The task =
Start at the first line of the listing below. Write out each line exactly, stopping after the one that contains "- STK38 (serine/threonine kinase 38)".
# # # # # # #
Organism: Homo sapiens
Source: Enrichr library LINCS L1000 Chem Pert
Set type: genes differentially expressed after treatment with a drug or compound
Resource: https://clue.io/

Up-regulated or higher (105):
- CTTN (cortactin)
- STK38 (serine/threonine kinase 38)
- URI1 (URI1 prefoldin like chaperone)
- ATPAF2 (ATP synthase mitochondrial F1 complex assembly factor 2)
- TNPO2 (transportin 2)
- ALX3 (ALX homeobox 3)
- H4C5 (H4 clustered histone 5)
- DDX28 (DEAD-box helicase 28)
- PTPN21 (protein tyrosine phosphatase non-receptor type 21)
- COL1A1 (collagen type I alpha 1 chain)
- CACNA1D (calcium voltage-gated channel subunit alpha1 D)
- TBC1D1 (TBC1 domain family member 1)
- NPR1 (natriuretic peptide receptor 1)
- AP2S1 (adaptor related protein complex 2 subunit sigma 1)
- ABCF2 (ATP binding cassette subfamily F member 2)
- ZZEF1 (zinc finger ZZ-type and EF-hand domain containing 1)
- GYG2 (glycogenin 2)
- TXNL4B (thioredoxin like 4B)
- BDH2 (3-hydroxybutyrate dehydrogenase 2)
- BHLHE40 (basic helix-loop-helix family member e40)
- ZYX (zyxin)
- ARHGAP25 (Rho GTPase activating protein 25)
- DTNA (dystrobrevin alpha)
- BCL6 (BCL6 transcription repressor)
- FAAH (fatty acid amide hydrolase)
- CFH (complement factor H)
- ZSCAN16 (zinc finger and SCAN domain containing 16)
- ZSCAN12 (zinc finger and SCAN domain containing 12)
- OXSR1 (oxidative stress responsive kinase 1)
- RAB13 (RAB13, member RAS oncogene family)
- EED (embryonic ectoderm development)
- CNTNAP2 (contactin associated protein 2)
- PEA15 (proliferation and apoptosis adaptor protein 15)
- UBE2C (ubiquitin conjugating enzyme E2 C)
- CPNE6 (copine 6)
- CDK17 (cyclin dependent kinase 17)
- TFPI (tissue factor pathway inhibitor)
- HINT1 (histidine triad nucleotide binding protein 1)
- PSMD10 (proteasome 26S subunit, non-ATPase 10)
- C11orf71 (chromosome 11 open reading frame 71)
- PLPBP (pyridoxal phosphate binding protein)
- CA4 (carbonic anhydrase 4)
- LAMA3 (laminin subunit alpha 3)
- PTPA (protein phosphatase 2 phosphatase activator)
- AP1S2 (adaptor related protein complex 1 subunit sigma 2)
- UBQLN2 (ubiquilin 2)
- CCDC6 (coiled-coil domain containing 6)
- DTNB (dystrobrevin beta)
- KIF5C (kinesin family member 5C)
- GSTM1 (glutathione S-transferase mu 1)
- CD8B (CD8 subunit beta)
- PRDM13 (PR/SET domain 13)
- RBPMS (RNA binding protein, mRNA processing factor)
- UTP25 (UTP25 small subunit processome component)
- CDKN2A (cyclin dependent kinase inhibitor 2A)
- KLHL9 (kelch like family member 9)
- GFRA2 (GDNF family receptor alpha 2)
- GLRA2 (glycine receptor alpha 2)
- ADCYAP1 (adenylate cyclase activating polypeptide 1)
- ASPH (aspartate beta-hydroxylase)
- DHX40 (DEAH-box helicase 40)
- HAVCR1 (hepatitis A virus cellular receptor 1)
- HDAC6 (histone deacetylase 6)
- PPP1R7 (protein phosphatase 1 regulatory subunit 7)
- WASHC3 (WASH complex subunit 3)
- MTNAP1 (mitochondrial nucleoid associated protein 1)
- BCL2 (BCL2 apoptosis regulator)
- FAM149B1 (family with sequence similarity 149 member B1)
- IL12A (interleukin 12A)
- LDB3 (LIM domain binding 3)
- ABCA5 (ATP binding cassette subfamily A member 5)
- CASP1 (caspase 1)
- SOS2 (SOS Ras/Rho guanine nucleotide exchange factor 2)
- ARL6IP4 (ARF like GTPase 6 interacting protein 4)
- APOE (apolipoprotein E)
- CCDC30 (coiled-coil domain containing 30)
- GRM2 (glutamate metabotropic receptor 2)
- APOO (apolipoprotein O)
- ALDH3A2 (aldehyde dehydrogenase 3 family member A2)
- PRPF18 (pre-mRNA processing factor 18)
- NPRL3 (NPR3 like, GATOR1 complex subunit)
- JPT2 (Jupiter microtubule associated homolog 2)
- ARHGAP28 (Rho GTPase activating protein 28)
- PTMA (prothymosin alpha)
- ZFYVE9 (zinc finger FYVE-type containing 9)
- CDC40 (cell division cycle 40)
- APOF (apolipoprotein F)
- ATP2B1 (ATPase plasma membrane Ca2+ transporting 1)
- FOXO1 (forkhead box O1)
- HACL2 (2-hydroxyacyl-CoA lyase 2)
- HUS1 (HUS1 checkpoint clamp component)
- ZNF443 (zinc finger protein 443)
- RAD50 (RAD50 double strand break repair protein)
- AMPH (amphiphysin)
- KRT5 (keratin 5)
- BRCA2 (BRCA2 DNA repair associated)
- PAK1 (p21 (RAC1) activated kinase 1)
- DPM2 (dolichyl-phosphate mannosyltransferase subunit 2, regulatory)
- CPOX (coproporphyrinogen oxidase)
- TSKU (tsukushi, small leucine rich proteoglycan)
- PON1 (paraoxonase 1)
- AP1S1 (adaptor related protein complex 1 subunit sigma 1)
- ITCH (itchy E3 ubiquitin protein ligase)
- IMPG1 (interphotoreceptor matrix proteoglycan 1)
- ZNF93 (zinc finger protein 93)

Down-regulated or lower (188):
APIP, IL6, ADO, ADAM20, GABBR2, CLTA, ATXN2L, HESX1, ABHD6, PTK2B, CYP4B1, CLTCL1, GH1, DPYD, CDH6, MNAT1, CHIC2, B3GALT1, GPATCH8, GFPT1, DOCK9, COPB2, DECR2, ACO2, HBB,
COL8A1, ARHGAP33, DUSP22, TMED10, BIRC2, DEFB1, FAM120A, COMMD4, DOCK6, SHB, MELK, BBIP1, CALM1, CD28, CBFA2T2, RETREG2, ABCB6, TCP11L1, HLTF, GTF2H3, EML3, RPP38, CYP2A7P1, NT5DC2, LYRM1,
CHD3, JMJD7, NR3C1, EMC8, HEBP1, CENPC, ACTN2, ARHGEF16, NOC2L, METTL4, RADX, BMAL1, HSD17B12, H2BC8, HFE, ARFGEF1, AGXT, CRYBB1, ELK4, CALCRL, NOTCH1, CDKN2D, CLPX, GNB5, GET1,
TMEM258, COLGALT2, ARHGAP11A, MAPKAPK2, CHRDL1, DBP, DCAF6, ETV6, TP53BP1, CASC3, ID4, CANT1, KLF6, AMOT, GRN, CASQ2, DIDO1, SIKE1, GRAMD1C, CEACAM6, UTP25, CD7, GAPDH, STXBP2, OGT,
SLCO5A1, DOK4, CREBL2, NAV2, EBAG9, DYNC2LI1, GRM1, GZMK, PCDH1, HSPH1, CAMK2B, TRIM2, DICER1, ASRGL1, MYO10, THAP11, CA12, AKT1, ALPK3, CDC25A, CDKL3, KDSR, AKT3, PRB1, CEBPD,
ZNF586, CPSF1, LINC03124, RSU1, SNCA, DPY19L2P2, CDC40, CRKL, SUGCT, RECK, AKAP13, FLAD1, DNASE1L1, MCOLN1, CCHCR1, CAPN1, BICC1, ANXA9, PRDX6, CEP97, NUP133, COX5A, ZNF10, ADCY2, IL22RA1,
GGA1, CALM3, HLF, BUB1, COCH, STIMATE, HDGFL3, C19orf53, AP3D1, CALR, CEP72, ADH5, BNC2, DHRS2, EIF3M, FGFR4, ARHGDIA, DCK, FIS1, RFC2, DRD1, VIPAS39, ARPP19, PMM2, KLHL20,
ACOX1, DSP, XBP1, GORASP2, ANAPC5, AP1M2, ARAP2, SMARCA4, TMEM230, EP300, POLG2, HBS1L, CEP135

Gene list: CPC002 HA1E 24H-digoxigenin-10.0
# # # # # # #
Exercise solution =
Organism: Homo sapiens
Source: Enrichr library LINCS L1000 Chem Pert
Set type: genes differentially expressed after treatment with a drug or compound
Resource: https://clue.io/

Up-regulated or higher (105):
- CTTN (cortactin)
- STK38 (serine/threonine kinase 38)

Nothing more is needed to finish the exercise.